_What is being asked_: Lines from the one containing "- Wnt5a (WNT family member 5A)" through the end of the data below are to be transcribed exactly; leave out all others.

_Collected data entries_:
*** Begin section ***
Organism: Mus musculus
Source: MSigDB 2026.2.Mm, Mammalian Phenotype Ontology

Members (7):
- Wnt5a (WNT family member 5A)
- Gt(ROSA)26Sor (gene trap ROSA 26, Philippe Soriano)
- T (brachyury, T-box transcription factor T)
- Nog (noggin)
- Dvl2 (dishevelled segment polarity protein 2)
- Mesp2 (mesoderm posterior 2)
- Wnt3a (WNT family member 3A)

Set: MP_VESTIGIAL_TAIL
a trace or rudimentary caudal structure, often a short boneless filament; the degenerated remains of any tail structure
Exact source: MP:0002632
*** End section ***
_Answer to the problem_:
- Wnt5a (WNT family member 5A)
- Gt(ROSA)26Sor (gene trap ROSA 26, Philippe Soriano)
- T (brachyury, T-box transcription factor T)
- Nog (noggin)
- Dvl2 (dishevelled segment polarity protein 2)
- Mesp2 (mesoderm posterior 2)
- Wnt3a (WNT family member 3A)

Set: MP_VESTIGIAL_TAIL
a trace or rudimentary caudal structure, often a short boneless filament; the degenerated remains of any tail structure
Exact source: MP:0002632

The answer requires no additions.